**REQUIRED WORK:** Search the records for the string "acetylmannosaminuronate", and show each line where it appears.

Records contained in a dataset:
Serinicoccus-marinus (paromita98/RECONSTRUCTION-OF-GENOME-SCALE-METABOLIC-MODEL): p-cymene degradation to p-cumate
Organism: Serinicoccus marinus
5 reactions and 6 genes.

1. Benzaldehyde:NAD+ oxidoreductase (rxn01032_c0), EC 1.2.1.29
   H2O + NAD + Benzaldehyde <=> 2 H+ + NADH + Benzoate  (cytosol)
   Genes: NZ_CP043808_1_1169346_1170803 or NZ_CP043808_1_118433_117195 or NZ_CP043808_1_1233808_1234938 or NZ_CP043808_1_1243218_1244645

2. Gentisate aldehyde:NAD+ oxidoreductase (rxn01918_c0), EC 1.2.1.29
   H2O + NAD + Gentisate aldehyde <=> 2 H+ + NADH + Gentisate  (cytosol)
   Genes: NZ_CP043808_1_1169361_1170830 or NZ_CP043808_1_118433_117195 or NZ_CP043808_1_1233808_1234938 or NZ_CP043808_1_1243218_1244645

3. 4-Hydroxyphenylacetaldehyde:NAD+ oxidoreductase (rxn01943_c0), EC 1.2.1.5
   H2O + NAD + 4-Hydroxyphenylacetaldehyde <=> 2 H+ + NADH + 4-Hydroxyphenylacetate  (cytosol)
   Genes: NZ_CP043808_1_1169361_1170830 or NZ_CP043808_1_118433_117195 or NZ_CP043808_1_1233808_1234938 or NZ_CP043808_1_1243230_1244666

4. 3,4-Dihydroxyphenylacetaldehyde:NAD+ oxidoreductase (rxn02364_c0), EC 1.2.1.5
   H2O + NAD + Protocatechuatealdehyde <=> 2 H+ + NADH + Homoprotocatechuate  (cytosol)
   Genes: NZ_CP043808_1_1169361_1170830 or NZ_CP043808_1_118433_117195 or NZ_CP043808_1_1233808_1234938 or NZ_CP043808_1_1243218_1244645

5. p-cumic aldehyde:NAD+ oxidoreductase (rxn03550_c0), EC 1.2.1.29
   H2O + NAD + Cuminaldehyde <=> 2 H+ + NADH + p-Cumate  (cytosol)
   Genes: NZ_CP043808_1_1169361_1170830 or NZ_CP043808_1_118433_117195 or NZ_CP043808_1_1233808_1234938 or NZ_CP043808_1_1243218_1244645
One subsystem of Corynebacterium_SEED_model (zhangxinyuya/iCZ870), a genome-scale metabolic model of an organism or community that the file does not name: 9 reactions and 7 genes.
The model file names no subsystems; reactions are grouped by the subsystem or pathway that their identifiers have in BiGG, VMH, KEGG or MetaCyc.

1. N6 L 1 3 Dicarboxypropyl L lysine NAD plus oxidoreductase L lysine forming, EC 1.5.1.7
   H2O + NAD + Saccharopine <=> NADH + 2-Oxoglutarate + L-Lysine + H+  (cytosol_0)
   Genes: fig|6666666.1394842.peg.1732

2. Succinyl CoA 2 3 4 5 tetrahydropyridine 2 6 dicarboxylate N succinyltransferase, EC 2.3.1.117
   CoA + N-Succinyl-L-2-amino-6-oxopimelate => H2O + Succinyl-CoA + tetrahydrodipicolinate  (cytosol_0)
   Genes: (fig|6666666.1394842.peg.1234 or fig|6666666.1394842.peg.1236) or (fig|6666666.1394842.peg.1236 or fig|6666666.1394842.peg.1234)

3. N-Succinyl-LL-2,6-diaminoheptanedioate amidohydrolase, EC 3.5.1.18
   H2O + N-Succinyl-L-2,6-diaminopimelate <=> Succinate + LL-2,6-Diaminopimelate  (cytosol_0)
   Genes: fig|6666666.1394842.peg.1237

4. LL-2,6-Diaminoheptanedioate 2-epimerase, EC 5.1.1.7
   LL-2,6-Diaminopimelate <=> meso-2,6-Diaminopimelate  (cytosol_0)
   Genes: fig|6666666.1394842.peg.1883

5. meso-2,6-diaminoheptanedioate:NADP+ oxidoreductase (deaminating), EC 1.4.1.16
   H2O + NADP + meso-2,6-Diaminopimelate <=> NADPH + NH3 + H+ + L-2-Amino-6-oxopimelate  (cytosol_0)
   Genes: fig|6666666.1394842.peg.2761

6. rxn03012, EC 3.5.99.-
   L-2-Amino-6-oxopimelate => H2O + H+ + tetrahydrodipicolinate  (cytosol_0)
   Genes: unknown gene

7. meso 2 6 diaminoheptanedioate carboxy lyase L lysine forming, EC 4.1.1.20
   H+ + meso-2,6-Diaminopimelate => CO2 + L-Lysine  (cytosol_0)
   Genes: fig|6666666.1394842.peg.1313

8. UDP N acetylmuramoyl L alanyl D glutamate L meso 2 6 diaminoheptanedioate gamma ligase ADP forming, EC 6.3.2.13
   ATP + UDP-N-acetylmuramoyl-L-alanyl-D-glutamate + meso-2,6-Diaminopimelate => Phosphate + UDP-N-acetylmuramoyl-L-alanyl-D-gamma-glutamyl-meso-2-6-diaminopimelate + ADP + H+  (cytosol_0)
   Genes: unknown gene

9. UDP N acetylmuramoyl L alanyl D glutamyl meso 2 6 diaminoheptanedioate D alanyl D alanine ligaseADP forming, EC 6.3.2.10, 6.3.2.15
   UDP-N-acetylmuramoyl-L-alanyl-D-gamma-glutamyl-meso-2-6-diaminopimelate + Ala-Ala + ATP => Phosphate + UDP-N-acetylmuramoyl-L-alanyl-D-glutamyl-6-carboxy-L-lysyl-D-alanyl- D-alanine + H+ + ADP  (cytosol_0)
   Genes: unknown gene

Genes: fig|6666666.1394842.peg.1883, fig|6666666.1394842.peg.2761, fig|6666666.1394842.peg.1313, fig|6666666.1394842.peg.1732, fig|6666666.1394842.peg.1234, fig|6666666.1394842.peg.1236, fig|6666666.1394842.peg.1237

Subsystem: Lysine biosynthesis
One subsystem of I48 (AGStecher/OMM12-Resource), a genome-scale metabolic model of Bacteroides caecimuris: 8 reactions and 6 genes.

1. hydrogen-carbonate:L-glutamine amido-ligase (ADP-forming, carbamate-phosphorylating), EC 6.3.5.5, 2.7.2.9
   H2O + 2 ATP + L-Glutamine + H2CO3 → 2 H+ + 2 ADP + Phosphate + L-Glutamate + Carbamoylphosphate  (cytosol)
   Genes: QQR17240_1 and (QQR17241_1 or QQR18784_1)

2. Carbamoyl-phosphate:L-aspartate carbamoyltransferase, EC 2.1.3.2
   Carbamoylphosphate + L-Aspartate ⇌ H+ + Phosphate + N-Carbamoyl-L-aspartate  (cytosol)
   Genes: QQR17422_1

3. (S)-Dihydroorotate amidohydrolase, EC 3.5.2.3
   H2O + S-Dihydroorotate ⇌ H+ + N-Carbamoyl-L-aspartate  (cytosol)

4. rxn07456, EC 6.3.5.5, 2.7.2.9
   2 ATP + H2CO3 + NH3 → 2 H+ + 2 ADP + Phosphate + Carbamoylphosphate  (cytosol)
   Genes: QQR17240_1 and (QQR17241_1 or QQR18784_1)

5. (S)-dihydroorotate:quinone oxidoreductase, EC 1.3.98.1, 1.3.3.1
   S-Dihydroorotate + Ubiquinone-8 → Orotate + Ubiquinol-8  (cytosol)

6. Orotidine-5'-phosphate:diphosphate phospho-alpha-D-ribosyl-transferase, EC 2.4.2.10
   PRPP + Orotate → H+ + PPi + Orotidylic acid  (cytosol)
   Genes: QQR18875_1

7. orotidine-5'-phosphate carboxy-lyase (UMP-forming), EC 4.1.1.23
   H+ + Orotidylic acid → CO2 + UMP  (cytosol)
   Genes: QQR18568_1

8. 5-fluorouridine monophosphate:diphosphate phospho-alpha-D-ribosyl-transferase, EC 2.4.2.10
   PRPP + 5-FU → PPi + 5-Fluorouridine monophosphate  (cytosol)
   Genes: QQR18875_1

Genes: QQR17240_1, QQR17241_1, QQR18784_1, QQR18568_1, QQR17422_1, QQR18875_1

Subsystem: UMP biosynthesis I
Naphthalene degradation in Sinorhizobium meliloti (strain SM11)
Subsystem of Path2Models BMID000000142306, a genome-scale metabolic model of Sinorhizobium meliloti (strain SM11). It holds 2 reactions and 3 genes.
The model assigns no subsystems; reactions are grouped by the KEGG pathway of their KEGG reaction. Arrows are two-way because the pipeline did not curate directions.

1. 1-hydroxymethylnaphthalene:NAD+ oxidoreductase, EC 1.1.1.1
   H(+) + NADH(2-) + 1-naphthaldehyde <=> (1-naphthyl)methanol + NAD(+)  (intracellular)
   Genes: SM11_chr2178 or SM11_pC1351 or SM11_pD1433

2. (2-naphthyl)methanol:NAD+ oxidoreductase, EC 1.1.1.1, 1.1.1.90
   H(+) + NADH(2-) + 2-naphthaldehyde <=> (2-naphthyl)methanol + NAD(+)  (intracellular)
   Genes: SM11_chr2178 or SM11_pC1351 or SM11_pD1433
Chlorocyclohexane and chlorobenzene degradation in Bacteroides ovatus
Subsystem of 1912896.5 (emmamglass/ProbioticsAndWomensHealth), a genome-scale metabolic model of Bacteroides ovatus. It holds 7 reactions and 8 genes.
The model file names no subsystems; reactions are grouped by the subsystem or pathway that their identifiers have in BiGG, VMH, KEGG or MetaCyc.

- 4-Chlorocatechol + O2 -> 5-Chloro-2-hydroxymuconic semialdehyde + H+ in the cytosol. rxn03706 (EC 1.13.11.2), encoded by sdj:NCTC13534_00262.
- trans-4-Carboxymethylenebut-2-en-4-olide + H2O <-> Maleylacetate + H+ in the cytosol. 4-carboxymethylenebut-2-en-4-olide lactonohydrolase (EC 3.1.1.45), encoded by lgl:AO203_08880 or llu:AKJ09_01258 or thc:TCCBUS3UF1_17280 or cmp:Cha6605_0190 or mzi:HWN40_06365 or dpg:DESPIGER_0862.
- 4-Carboxymethylenebut-2-en-4-olide + H2O <-> H+ + Maleylacetate in the cytosol. 4-Carboxymethylenebut-2-en-4-olide lactonohydrolase (EC 3.1.1.45), encoded by lgl:AO203_08880 or llu:AKJ09_01258 or thc:TCCBUS3UF1_17280 or cmp:Cha6605_0190 or mzi:HWN40_06365 or dpg:DESPIGER_0862.
- 2,5-Dichloro-carboxymethylenebut-2-en-4-olide + H2O -> 2,5-Dichloro-4-oxohex-2-enedioate + H+ in the cytosol. 4-carboxymethylenebut-2-en-4-olide lactonohydrolase (EC 3.1.1.45), encoded by lgl:AO203_08880 or llu:AKJ09_01258 or thc:TCCBUS3UF1_17280 or cmp:Cha6605_0190 or mzi:HWN40_06365 or dpg:DESPIGER_0862.
- 2,3,5-Trichlorodienelactone + H2O -> 2,3,5-Trichloromaleylacetate + H+ in the cytosol. 2,3,5-trichlorodienelactone lactonohydrolase (EC 3.1.1.45), encoded by lgl:AO203_08880 or llu:AKJ09_01258 or thc:TCCBUS3UF1_17280 or cmp:Cha6605_0190 or mzi:HWN40_06365 or dpg:DESPIGER_0862.
- 3-Chloro-cis,cis-muconate + H+ <-> Protoanemonin + CO2 + Cl- in the cytosol. rxn03691 (EC 5.5.1.1), encoded by rha:RHA1_ro02372.
- Protoanemonin + H2O <-> cis-Acetylacrylate + H+ in the cytosol. Protoanemonin lactonohydrolase (EC 3.1.1.45), encoded by lgl:AO203_08880 or llu:AKJ09_01258 or thc:TCCBUS3UF1_17280 or cmp:Cha6605_0190 or mzi:HWN40_06365 or dpg:DESPIGER_0862.
GCA_000828055.2 (dienerlab/2026_strain_course): enterobacterial common antigen biosynthesis
Organism: an organism or community that the file does not name
4 reactions and 3 genes.

1. UDP-N-acetyl-beta-D-mannosaminouronate:lipopolysaccharide N-acetyl-beta-D-mannosaminouronoyltransferase (rxn06705_c0), EC 2.4.1.180
   UDP-N-acetyl-beta-D-mannosaminouronate + LPS => UDP + N-Acetyl-beta-D-mannosaminouronosyl-1,4-lipopolysaccharide  (cytosol)
   Genes: CP010523_2_4926

2. UDP-N-acetyl-D-glucosamine:undecaprenyl-phosphate N-acetyl-D-glucosamine phosphotransferase (rxn08040_c0), EC 2.7.8.33
   UDP-N-acetylglucosamine + Undecaprenylphosphate <=> UMP + Undecaprenyl diphospho N-acetyl-glucosamine  (cytosol)
   Genes: CP010523_2_4937

3. UDP-N-acetyl-D-mannosaminuronic acid transferase (rxn08045_c0), EC 2.4.1.180
   UDP-N-acetyl-D-mannosaminouronate + Undecaprenyl diphospho N-acetyl-glucosamine <=> UDP + Undecaprenyl-diphospho-N-acetylglucosamine-N-acetylmannosaminuronate  (cytosol)
   Genes: CP010523_2_4926

4. dTDP-N-4-acetamido-4,6-dideoxy-D-galactose transferase (rxn08023_c0), EC 2.4.1.325
   dTDP-4-acetamido-4,6-dideoxy-D-galactose + Undecaprenyl-diphospho-N-acetylglucosamine-N-acetylmannosaminuronate <=> dTDP + Undecaprenyl-diphospho N-acetylglucosamine-N-acetylmannosaminuronate-N-acetamido-4,6-dideoxy-D-galactose  (cytosol)
   Genes: CP010523_2_4928

Genes: CP010523_2_4926, CP010523_2_4928, CP010523_2_4937
97. anteisopentadecanoyl-Phosphatidylglycerophosphate phosphohydrolase (PGPPAI15), EC 3.1.3.27
   H2O + Phosphatidylglycerophosphate (12-methyl-tetradecanoyl, anteiso-C15) -> Phosphatidylglycerol (12-methyl-tetradecanoyl, anteiso-C15) + phosphate  (cytosol)
   Genes: (WP_000154043.1 or A15A_RS20760) or (A15A_RS15685 or WP_001256552.1)

98. anteisopentadecanoyl-CDPdiacylglycerol-serine O-phosphatidyltransferase (PSSAAI15), EC 2.7.8.8
   CDP-1,2-dianteisopentadecanoylglycerol (12-methyl-tetradecanoyl, anteiso-C15) + L-serine -> CMP + H+ + Phosphatidylserine (12-methyl-tetradecanoyl, anteiso-C15)  (cytosol)
   Genes: A15A_RS09015

99. anteisopentadecanoyl-phosphatidylserine decarboxylase (PSDAI15), EC 4.1.1.65
   H+ + Phosphatidylserine (12-methyl-tetradecanoyl, anteiso-C15) -> CO2 + Phosphatidylethanolamine (12-methyl-tetradecanoyl, anteiso-C15)  (cytosol)
   Genes: A15A_RS02210

100. anteisoheptadecanoyl-glycerol-3-phosphate O-acyltransferase (G3PATAI17), EC 2.3.1.15
   fa12coa,Anteiso-C17:0 CoA Anteisoheptadecanoyl-CoA + Glycerol 3-phosphate -> 1-anteisoheptadecanoyl-sn-glycerol 3-phosphate (14-methyl-hexadecanoyl, anteiso-C17) + CoA  (cytosol)
   Genes: (WP_001272796.1 or A15A_RS02780) or (A15A_RS17155 and A15A_RS01095)

101. anteisoheptadecanoyl-1-acylglycerol-3-phosphate O-acyltransferase (ACOAAGPATAI17), EC 2.3.1.51
   1-anteisoheptadecanoyl-sn-glycerol 3-phosphate (14-methyl-hexadecanoyl, anteiso-C17) + fa12coa,Anteiso-C17:0 CoA Anteisoheptadecanoyl-CoA -> CoA + 1,2-dianteisoheptadecanoyl-sn-glycerol 3-phosphate (14-methyl-hexadecanoyl, anteiso-C17)  (cytosol)
   Genes: WP_000965712.1 or WP_001309817.1 or A15A_RS01290

102. anteisoheptadecanoyl-phosphatidate cytidylyltransferase (DASYNAI17), EC 2.7.7.41
   CTP + H+ + 1,2-dianteisoheptadecanoyl-sn-glycerol 3-phosphate (14-methyl-hexadecanoyl, anteiso-C17) -> CDP-1,2-dianteisoheptadecanoylglycerol (14-methyl-hexadecanoyl, anteiso-C17) + Diphosphate  (cytosol)
   Genes: A15A_RS15335 or A15A_RS22150 or WP_000922446.1

103. anteisoheptadecanoyl-CDPdiacylglycerolsn-glycerol-3-phosphate 3-phosphatidyltransferase (PGSAAI17), EC 2.7.8.5
   CDP-1,2-dianteisoheptadecanoylglycerol (14-methyl-hexadecanoyl, anteiso-C17) + Glycerol 3-phosphate -> CMP + H+ + Phosphatidylglycerophosphate (14-methyl-hexadecanoyl, anteiso-C17)  (cytosol)
   Genes: A15A_RS12715 or WP_001160187.1 or A15A_RS15340

104. anteisoheptadecanoyl-Phosphatidylglycerophosphate phosphohydrolase (PGPPAI17), EC 3.1.3.27
   H2O + Phosphatidylglycerophosphate (14-methyl-hexadecanoyl, anteiso-C17) -> Phosphatidylglycerol (14-methyl-hexadecanoyl, anteiso-C17) + phosphate  (cytosol)
   Genes: (A15A_RS20760 or WP_000154043.1) or (WP_001256552.1 or A15A_RS15685)

105. anteisoheptadecanoyl-CDPdiacylglycerol-serine O-phosphatidyltransferase (PSSAAI17), EC 2.7.8.8
   CDP-1,2-dianteisoheptadecanoylglycerol (14-methyl-hexadecanoyl, anteiso-C17) + L-serine -> CMP + H+ + Phosphatidylserine (14-methyl-hexadecanoyl, anteiso-C17)  (cytosol)
   Genes: A15A_RS09015
  Sphinganine <=> Sphinganine 1-phosphate. Sphinganine 1-phosphate + H2O <=> Sphinganine + Orthophosphate (R06520, EC 3.1.3.4). Catalysed by phospholipid phosphatase: 114844874, plpp2a, 114851897, plpp3, plpp2b, ppap2d, 114861531, plpp1a; sphingosine-1-phosphate phosphatase 1: sgpp1b (114849114), 114850089; sphingosine-1-phosphate phosphotase 2: sgpp2 (114867693).
  Phytosphingosine <=> Phytoceramide. Phytoceramide + H2O <=> Fatty acid + Phytosphingosine (R06528, EC 3.5.1.23). Catalysed by acid ceramidase: asah1b; neutral ceramidase: asah2.
  N-Acylsphingosine <=> Ceramide 1-phosphate. ATP + N-Acylsphingosine <=> ADP + Ceramide 1-phosphate (R01495, EC 2.7.1.138). Catalysed by ceramide kinase: 114857497, zgc:158263 (114858481), cerk (114862865).
  N-Acylsphingosine <=> Sphingosine. Acyl-CoA + Sphingosine <=> CoA + N-Acylsphingosine (R01496, EC 2.3.1.291, 2.3.1.297, 2.3.1.298, 2.3.1.299). Catalysed by sphingoid base N-stearoyltransferase: cers1; sphingoid base N-palmitoyltransferase: cers6, cers5, 114858540; very-long-chain ceramide synthase: cers2b, 114844826, 114853371, cers2a; very-long-chain ceramide synthase / ultra-long-chain ceramide synthase: cers3b.
  Sphingosine <=> Psychosine. UDP-alpha-D-galactose + Sphingosine <=> UDP + Psychosine (R01928, EC 2.4.1.47). Catalysed by ceramide galactosyltransferase: ugt8.
  Sphingosine <=> Sphingosine 1-phosphate. Sphingosine 1-phosphate + H2O <=> Sphingosine + Orthophosphate (R06521, EC 3.1.3.4). Catalysed by phospholipid phosphatase: 114844874, plpp2a, 114851897, plpp3, plpp2b, ppap2d, 114861531, plpp1a; sphingosine-1-phosphate phosphatase 1: sgpp1b, 114850089; sphingosine-1-phosphate phosphotase 2: sgpp2.
  Sphingosine <=> Psychosine. Psychosine + H2O <=> D-Galactose + Sphingosine (R13179, EC 3.2.1.46). Catalysed by galactosylceramidase: galcb (114849022).
  N-Acylsphingosine <=> Glucosylceramide. Glucosylceramide + H2O <=> D-Glucose + N-Acylsphingosine (R01498, EC 3.2.1.45). Catalysed by glucosylceramidase: gba1 (114843063); non-lysosomal glucosylceramidase: gba2 (114842816).

The pathway described above: Metabolic pathways - Betta splendens (Siamese fighting fish)
KEGG pathway bspl01100
One subsystem of Gut microbiome atlas model msp_0586, a genome-scale metabolic model of [Clostridium] sp. CAG:343 (metagenomic species pangenome msp_0586): 3 reactions.
The model file names no subsystems; reactions are grouped by the subsystem or pathway that their identifiers have in BiGG, VMH, KEGG or MetaCyc.

1. rxn07679, EC 4.2.1.17, 4.2.1.74
   H2O + trans-2-Enoyl-OPC8-CoA → 3-Hydroxy-OPC8-CoA  (cytosol)

2. rxn07683, EC 4.2.1.17, 4.2.1.74
   H2O + trans-2-Enoyl-OPC6-CoA → 3-Hydroxy-OPC6-CoA  (cytosol)

3. rxn07687, EC 4.2.1.17, 4.2.1.74
   H2O + trans-2-Enoyl-OPC4-CoA → 3-Hydroxy-OPC4-CoA  (cytosol)

Subsystem: alpha-Linolenic acid metabolism
NT5008 (franciscozorrilla/melanie_screen_GEMs): Nucleotides and nucleic acids
Organism: an organism or community that the file does not name
6 reactions and 2 genes.
The model file names no subsystems; reactions are grouped by the subsystem or pathway that their identifiers have in BiGG, VMH, KEGG or MetaCyc.

1. 3  nucleotidase  3  AMP, EC 3.1.3.6
   H2O + 3'-AMP → Adenosine + Phosphate  (cytosol)
   Genes: NZ_AAXG02000010_1_100

2. 3  nucleotidase  3  UMP, EC 3.1.3.6
   H2O + 3'-UMP → Phosphate + Uridine  (cytosol)
   Genes: NZ_AAXG02000010_1_100

3. 3  nucleotidase  3  cMP, EC 3.1.3.6
   H2O + 3'-cmp → Cytidine + Phosphate  (cytosol)
   Genes: NZ_AAXG02000010_1_100

4. 3  nucleotidase  guanosine 3  phosphate, EC 3.1.3.6
   H2O + 3'-GMP → Guanosine + Phosphate  (cytosol)
   Genes: NZ_AAXG02000010_1_100

5. Phosphoribosylaminoimidazole synthetase, EC 6.3.3.1
   ATP + 2-(Formamido)-N1-(5-phospho-D-ribosyl)acetamidine → ADP + 5-amino-1-(5-phospho-D-ribosyl)imidazole + H+ + Phosphate  (cytosol)
   Genes: NZ_AAXG02000045_1_12

6. Uricase, EC 1.7.3.3
   2 H2O + O2 + Urate → Allantoin + CO2 + Hydrogen peroxide  (cytosol)

Genes: NZ_AAXG02000010_1_100, NZ_AAXG02000045_1_12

**YOUR SOLUTION:**
   UDP-N-acetyl-D-mannosaminouronate + Undecaprenyl diphospho N-acetyl-glucosamine <=> UDP + Undecaprenyl-diphospho-N-acetylglucosamine-N-acetylmannosaminuronate  (cytosol)
   dTDP-4-acetamido-4,6-dideoxy-D-galactose + Undecaprenyl-diphospho-N-acetylglucosamine-N-acetylmannosaminuronate <=> dTDP + Undecaprenyl-diphospho N-acetylglucosamine-N-acetylmannosaminuronate-N-acetamido-4,6-dideoxy-D-galactose  (cytosol)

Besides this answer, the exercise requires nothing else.